» **Your instructions**:
Take the entries below and print, exactly, the stretch from the line containing "CDP-1,2-dioctadecanoylglycerol + Glycerol" through the line containing "(ACOAAGPATI14), EC 2.3.1.51", both included.

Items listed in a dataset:
==========
2. 2-methylbutanoyl-CoA[acyl-carrier-protein] transferase (2MBCOATA), EC 2.3.1.180
   2-methylbutanoyl-CoA(4-) + acyl carrier protein <=> 2-methylbutanoyl-ACP,2-methylbutyryl-ACP + CoA  (cytosol)
   Genes: SMU_1336 or SMU_1741

3. 12-methyl-tetra-decanoyl-ACP[acyl-carrier-protein] transferase (AIPDCOATA), EC 2.3.1.180
   12-methyl-tetra-decanoyl-ACP + CoA <=> acyl carrier protein + fa4coa,Anteiso-C15:0 CoA Anteisopentadecanoyl-CoA  (cytosol)
   Genes: SMU_1336 or SMU_1741

4. 2-methylpropionyl-CoA[acyl-carrier-protein] transferase (IBCOATA), EC 2.3.1.180
   acyl carrier protein + isobutyryl-CoA(4-) <=> 2-methylpropionyl-ACP,isobutyryl-ACP + CoA  (cytosol)
   Genes: SMU_1741 or SMU_1336

5. 14-methyl-pentadecanoyl-ACP[acyl-carrier-protein] transferase (IHDCOATA), EC 2.3.1.180
   14-methyl-pentadecanoyl-ACP + CoA <=> acyl carrier protein + fa6coa,Iso-C16:0 CoA Isohexadecanoyl-CoA  (cytosol)
   Genes: SMU_1741 or SMU_1336

6. 15-methyl-hexa-decanoyl-ACP[acyl-carrier-protein] transferase (IHPDCOATA), EC 2.3.1.180
   15-methyl-hexa-decanoyl-ACP + CoA <=> acyl carrier protein + fa11coa, Iso-C17:0 CoA Isoheptadecanoyl-CoA  (cytosol)
   Genes: SMU_1741 or SMU_1336

7. 13-methyl-tetra-decanoyl-ACP[acyl-carrier-protein] transferase (IPDCOATA), EC 2.3.1.180
   13-methyl-tetra-decanoyl-ACP + CoA <=> acyl carrier protein + fa3coa,Iso-C15:0 CoA Isopentadecanoyl-CoA  (cytosol)
   Genes: SMU_1336 or SMU_1741

8. 12-methyl-tridecanoyl-ACP[acyl-carrier-protein] transferase (ITDCOATA), EC 2.3.1.180
   12-methyl-tridecanoyl-ACP + CoA <=> acyl carrier protein + fa1coa,Iso-C14:0 CoA Isotetradecanoyl-CoA  (cytosol)
   Genes: SMU_1336 or SMU_1741

9. 3-methylbutanoyl-CoA[acyl-carrier-protein] transferase (IVCOATA), EC 2.3.1.180
   acyl carrier protein + Isovaleryl-CoA <=> 3-methylbutanoyl-ACP,isovaleryl-ACP + CoA  (cytosol)
   Genes: SMU_1336 or SMU_1741

10. hexadecanoyl-ACP[acyl-carrier-protein] transferase (PMTCOATA), EC 2.3.1.180
   CoA + Palmitoyl-ACP (n-C16:0ACP) <=> acyl carrier protein + Palmitoyl-CoA (n-C16:0CoA)  (cytosol)
   Genes: SMU_1336 or SMU_1741

11. stearyl-ACP[acyl-carrier-protein] transferase (STCOATA), EC 2.3.1.180
   CoA + Octadecanoyl-ACP (n-C18:0ACP) <=> acyl carrier protein + Stearoyl-CoA (n-C18:0CoA)  (cytosol)
   Genes: SMU_1336 or SMU_1741

12. tetradecanoyl-ACP[acyl-carrier-protein] transferase (TDCOATA), EC 2.3.1.180
   CoA + Myristoyl-ACP (n-C14:0ACP) <=> acyl carrier protein + Tetradecanoyl-CoA (n-C14:0CoA)  (cytosol)
   Genes: SMU_1741 or SMU_1336

13. myristoyl-1-acylglycerol-3-phosphate O-acyltransferase (ACOAAGPAT140), EC 2.3.1.51
   1-tetradecanoyl-sn-glycerol 3-phosphate + Tetradecanoyl-CoA (n-C14:0CoA) => CoA + 1,2-ditetradecanoyl-sn-glycerol 3-phosphate  (cytosol)
   Genes: SMU_624

14. CDP-diacylglycerol synthetase (n-C14:0) (DASYN140), EC 2.7.7.41
   CTP + H+ + 1,2-ditetradecanoyl-sn-glycerol 3-phosphate => CDP-1,2-ditetradecanoylglycerol + Diphosphate  (cytosol)
   Genes: SMU_1785

15. Phosphatidylglycerol synthase (n-C14:0) (PGSA140), EC 2.7.8.5
   CDP-1,2-ditetradecanoylglycerol + Glycerol 3-phosphate => CMP + H+ + Phosphatidylglycerophosphate (ditetradecanoyl, n-C14:0)  (cytosol)
   Genes: SMU_2151

16. phosphatidylglycerol phosphate phosphatase (n-C14:0) (PGPP140), EC 3.1.3.27
   H2O + Phosphatidylglycerophosphate (ditetradecanoyl, n-C14:0) => Phosphatidylglycerol (ditetradecanoyl, n-C14:0) + phosphate  (cytosol)
   Genes: SMU_890

17. myristoyl-cardiolipin synthase (CLPNS140), EC 2.7.8.-
   2 Phosphatidylglycerol (ditetradecanoyl, n-C14:0) <=> cardiolipin (tetratetradecanoyl, n-C14:0) + Glycerol  (cytosol)
   Genes: SMU_988

18. palmitoyl-cardiolipin synthase (CLPNS160), EC 2.7.8.-
   2 Phosphatidylglycerol (dihexadecanoyl, n-C16:0) <=> cardiolipin (tetrahexadecanoyl, n-C16:0) + Glycerol  (cytosol)
   Genes: SMU_988

19. stearoyl-cardiolipin synthase (CLPNS180), EC 2.7.8.-
   2 Phosphatidylglycerol (dioctadecanoyl, n-C18:0) <=> cardiolipin (tetraoctadecanoyl, n-C18:0) + Glycerol  (cytosol)
   Genes: SMU_988

20. anteisopentadecanoyl-cardiolipin synthase (CLPNSAI15), EC 2.7.8.-
   2 Phosphatidylglycerol (12-methyl-tetradecanoyl, anteiso-C15) <=> cardiolipin (12-methyl-tetradecanoyl, anteiso-C15) + Glycerol  (cytosol)
   Genes: SMU_988

21. anteisoheptadecanoyl-cardiolipin synthase (CLPNSAI17), EC 2.7.8.-
   2 Phosphatidylglycerol (14-methyl-hexadecanoyl, anteiso-C17) <=> cardiolipin (14-methyl-hexadecanoyl, anteiso-C17) + Glycerol  (cytosol)
   Genes: SMU_988

22. isotetradecanoyl-cardiolipin synthase (CLPNSI14), EC 2.7.8.-
   2 Phosphatidylglycerol (12-methyltridecanoyl, iso-C14) <=> cardiolipin (12-methyl-tridecanoyl, iso-C14) + Glycerol  (cytosol)
   Genes: SMU_988

23. isopentadecanoyl-cardiolipin synthase (CLPNSI15), EC 2.7.8.-
   2 Phosphatidylglycerol (13-methyltetradecanoyl, iso-C15) <=> cardiolipin (13-methyl-tetradecanoyl, iso-C15) + Glycerol  (cytosol)
   Genes: SMU_988

24. isohexadecanoyl-cardiolipin synthase (CLPNSI16), EC 2.7.8.-
   2 Phosphatidylglycerol (14-methylpentadecanoyl, iso-C16) <=> cardiolipin (14-methyl-pentadecanoyl, iso-C16) + Glycerol  (cytosol)
   Genes: SMU_988

25. isoheptadecanoyl-cardiolipin synthase (CLPNSI17), EC 2.7.8.-
   2 Phosphatidylglycerol (15-methyl-hexadecanoyl, iso-C17) <=> cardiolipin (15-methyl-hexadecanoyl, iso-C17) + Glycerol  (cytosol)
   Genes: SMU_988

26. Glycerol dehydrogenase (GLYCDx), EC 1.1.1.6
   Glycerol + NAD+ => glycerone + H+ + NADH  (cytosol)
   Genes: (SMU_1309c or NP_721680.1 or NP_720934.1 or SMU_495) or (SMU_495 or SMU_1309c or NP_720934.1 or NP_721680.1)

27. stearoyl-1-acylglycerol-3-phosphate O-acyltransferase (ACOAAGPAT180), EC 2.3.1.51
   1-octadecanoyl-sn-glycerol 3-phosphate + Stearoyl-CoA (n-C18:0CoA) => CoA + 1,2-dioctadecanoyl-sn-glycerol 3-phosphate  (cytosol)
   Genes: SMU_624

28. CDP-diacylglycerol synthetase (n-C18:0) (DASYN180), EC 2.7.7.41
   CTP + H+ + 1,2-dioctadecanoyl-sn-glycerol 3-phosphate => CDP-1,2-dioctadecanoylglycerol + Diphosphate  (cytosol)
   Genes: SMU_1785

29. Phosphatidylglycerol synthase (n-C18:0) (PGSA180), EC 2.7.8.5
   CDP-1,2-dioctadecanoylglycerol + Glycerol 3-phosphate => CMP + H+ + Phosphatidylglycerophosphate (dioctadecanoyl, n-C18:0)  (cytosol)
   Genes: SMU_2151

30. phosphatidylglycerol phosphate phosphatase (n-C18:0) (PGPP180), EC 3.1.3.27
   H2O + Phosphatidylglycerophosphate (dioctadecanoyl, n-C18:0) => Phosphatidylglycerol (dioctadecanoyl, n-C18:0) + phosphate  (cytosol)
   Genes: SMU_890

31. Phosphatidylserine syntase (n-C18:0) (PSSA180), EC 2.7.8.8
   CDP-1,2-dioctadecanoylglycerol + L-serine => CMP + H+ + phosphatidylserine (dioctadecanoyl, n-C18:0)  (cytosol)

32. Phosphatidylserine decarboxylase (n-C18:0) (PSD180), EC 4.1.1.65
   H+ + phosphatidylserine (dioctadecanoyl, n-C18:0) => CO2 + phosphatidylethanolamine (dioctadecanoyl, n-C18:0)  (cytosol)

33. Phosphatidate phosphatase (n-C18:0) (PAPA180), EC 3.1.3.4
   H2O + 1,2-dioctadecanoyl-sn-glycerol 3-phosphate => 1,2-Diacyl-sn-glycerol (dioctadecanoyl, n-C18:0) + phosphate  (cytosol)

34. diacylglycerol kinase (n-C18:0) (DAGK180), EC 2.7.1.107
   1,2-Diacyl-sn-glycerol (dioctadecanoyl, n-C18:0) + ATP => ADP + H+ + 1,2-dioctadecanoyl-sn-glycerol 3-phosphate  (cytosol)
   Genes: SMU_1618 or NP_721953.1

35. palmitoyl-1-acylglycerol-3-phosphate O-acyltransferase (ACOAAGPAT160), EC 2.3.1.51
   1-hexadecanoyl-sn-glycerol 3-phosphate + Palmitoyl-CoA (n-C16:0CoA) => CoA + 1,2-dihexadecanoyl-sn-glycerol 3-phosphate  (cytosol)
   Genes: SMU_624

36. CDP-diacylglycerol synthetase (n-C16:0) (DASYN160), EC 2.7.7.41
   CTP + H+ + 1,2-dihexadecanoyl-sn-glycerol 3-phosphate => CDP-1,2-dihexadecanoylglycerol + Diphosphate  (cytosol)
   Genes: SMU_1785

37. Phosphatidylglycerol synthase (n-C16:0) (PGSA160), EC 2.7.8.5
   CDP-1,2-dihexadecanoylglycerol + Glycerol 3-phosphate => CMP + H+ + Phosphatidylglycerophosphate (dihexadecanoyl, n-C16:0)  (cytosol)
   Genes: SMU_2151

38. phosphatidylglycerol phosphate phosphatase (n-C16:0) (PGPP160), EC 3.1.3.27
   H2O + Phosphatidylglycerophosphate (dihexadecanoyl, n-C16:0) => Phosphatidylglycerol (dihexadecanoyl, n-C16:0) + phosphate  (cytosol)
   Genes: SMU_890

39. isotetradecanoyl-1-acylglycerol-3-phosphate O-acyltransferase (ACOAAGPATI14), EC 2.3.1.51
   1-isotetradecanoyl-sn-glycerol 3-phosphate (12-methyl-tridecanoyl, iso-C14) + fa1coa,Iso-C14:0 CoA Isotetradecanoyl-CoA => CoA + H+ + 1,2-diisotetradecanoyl-sn-glycerol 3-phosphate (12-methyl-tridecanoyl, iso-C14)  (cytosol)
   Genes: SMU_624

40. isotetradecanoyl-phosphatidate cytidylyltransferase (DASYNI14), EC 2.7.7.41
   CTP + H+ + 1,2-diisotetradecanoyl-sn-glycerol 3-phosphate (12-methyl-tridecanoyl, iso-C14) => CDP-1,2-diisotetradecanoylglycerol (12-methyl-tridecanoyl, iso-C14) + Diphosphate  (cytosol)
   Genes: SMU_1785

41. isotetradecanoyl-CDPdiacylglycerolsn-glycerol-3-phosphate 3-phosphatidyltransferase (PGSAI14), EC 2.7.8.5
   CDP-1,2-diisotetradecanoylglycerol (12-methyl-tridecanoyl, iso-C14) + Glycerol 3-phosphate => CMP + H+ + Phosphatidylglycerophosphate (12-methyltridecanoyl, iso-C14)  (cytosol)
   Genes: SMU_2151

42. isotetradecanoyl-Phosphatidylglycerophosphate phosphohydrolase (PGPPI14), EC 3.1.3.27
   H2O + Phosphatidylglycerophosphate (12-methyltridecanoyl, iso-C14) => Phosphatidylglycerol (12-methyltridecanoyl, iso-C14) + phosphate  (cytosol)
   Genes: SMU_890

43. isotetradecanoyl-glycerol-3-phosphate O-acyltransferase (G3PATI14), EC 2.3.1.15
   Glycerol 3-phosphate + H+ + fa1coa,Iso-C14:0 CoA Isotetradecanoyl-CoA => 1-isotetradecanoyl-sn-glycerol 3-phosphate (12-methyl-tridecanoyl, iso-C14) + CoA  (cytosol)
   Genes: SMU_1211 and SMU_26

44. isopentadecanoyl-1-acylglycerol-3-phosphate O-acyltransferase (ACOAAGPATI15), EC 2.3.1.51
   1-isopentadecanoyl-sn-glycerol 3-phosphate (13-methyl-tetradecanoyl, iso-C15) + fa3coa,Iso-C15:0 CoA Isopentadecanoyl-CoA => CoA + H+ + 1,2-diisopentadecanoyl-sn-glycerol 3-phosphate (13-methyl-tetradecanoyl, iso-C15)  (cytosol)
   Genes: SMU_624

45. isopentadecanoyl-phosphatidate cytidylyltransferase (DASYNI15), EC 2.7.7.41
   CTP + H+ + 1,2-diisopentadecanoyl-sn-glycerol 3-phosphate (13-methyl-tetradecanoyl, iso-C15) => CDP-1,2-diisopentadecanoylglycerol (13-methyl-tetradecanoyl, iso-C15) + Diphosphate  (cytosol)
   Genes: SMU_1785

46. isopentadecanoyl-CDPdiacylglycerolsn-glycerol-3-phosphate 3-phosphatidyltransferase (PGSAI15), EC 2.7.8.5
   CDP-1,2-diisopentadecanoylglycerol (13-methyl-tetradecanoyl, iso-C15) + Glycerol 3-phosphate => CMP + H+ + Phosphatidylglycerophosphate (13-methyltetradecanoyl, iso-C15)  (cytosol)
   Genes: SMU_2151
==========
» **Response area**:
   CDP-1,2-dioctadecanoylglycerol + Glycerol 3-phosphate => CMP + H+ + Phosphatidylglycerophosphate (dioctadecanoyl, n-C18:0)  (cytosol)
   Genes: SMU_2151

30. phosphatidylglycerol phosphate phosphatase (n-C18:0) (PGPP180), EC 3.1.3.27
   H2O + Phosphatidylglycerophosphate (dioctadecanoyl, n-C18:0) => Phosphatidylglycerol (dioctadecanoyl, n-C18:0) + phosphate  (cytosol)
   Genes: SMU_890

31. Phosphatidylserine syntase (n-C18:0) (PSSA180), EC 2.7.8.8
   CDP-1,2-dioctadecanoylglycerol + L-serine => CMP + H+ + phosphatidylserine (dioctadecanoyl, n-C18:0)  (cytosol)

32. Phosphatidylserine decarboxylase (n-C18:0) (PSD180), EC 4.1.1.65
   H+ + phosphatidylserine (dioctadecanoyl, n-C18:0) => CO2 + phosphatidylethanolamine (dioctadecanoyl, n-C18:0)  (cytosol)

33. Phosphatidate phosphatase (n-C18:0) (PAPA180), EC 3.1.3.4
   H2O + 1,2-dioctadecanoyl-sn-glycerol 3-phosphate => 1,2-Diacyl-sn-glycerol (dioctadecanoyl, n-C18:0) + phosphate  (cytosol)

34. diacylglycerol kinase (n-C18:0) (DAGK180), EC 2.7.1.107
   1,2-Diacyl-sn-glycerol (dioctadecanoyl, n-C18:0) + ATP => ADP + H+ + 1,2-dioctadecanoyl-sn-glycerol 3-phosphate  (cytosol)
   Genes: SMU_1618 or NP_721953.1

35. palmitoyl-1-acylglycerol-3-phosphate O-acyltransferase (ACOAAGPAT160), EC 2.3.1.51
   1-hexadecanoyl-sn-glycerol 3-phosphate + Palmitoyl-CoA (n-C16:0CoA) => CoA + 1,2-dihexadecanoyl-sn-glycerol 3-phosphate  (cytosol)
   Genes: SMU_624

36. CDP-diacylglycerol synthetase (n-C16:0) (DASYN160), EC 2.7.7.41
   CTP + H+ + 1,2-dihexadecanoyl-sn-glycerol 3-phosphate => CDP-1,2-dihexadecanoylglycerol + Diphosphate  (cytosol)
   Genes: SMU_1785

37. Phosphatidylglycerol synthase (n-C16:0) (PGSA160), EC 2.7.8.5
   CDP-1,2-dihexadecanoylglycerol + Glycerol 3-phosphate => CMP + H+ + Phosphatidylglycerophosphate (dihexadecanoyl, n-C16:0)  (cytosol)
   Genes: SMU_2151

38. phosphatidylglycerol phosphate phosphatase (n-C16:0) (PGPP160), EC 3.1.3.27
   H2O + Phosphatidylglycerophosphate (dihexadecanoyl, n-C16:0) => Phosphatidylglycerol (dihexadecanoyl, n-C16:0) + phosphate  (cytosol)
   Genes: SMU_890

39. isotetradecanoyl-1-acylglycerol-3-phosphate O-acyltransferase (ACOAAGPATI14), EC 2.3.1.51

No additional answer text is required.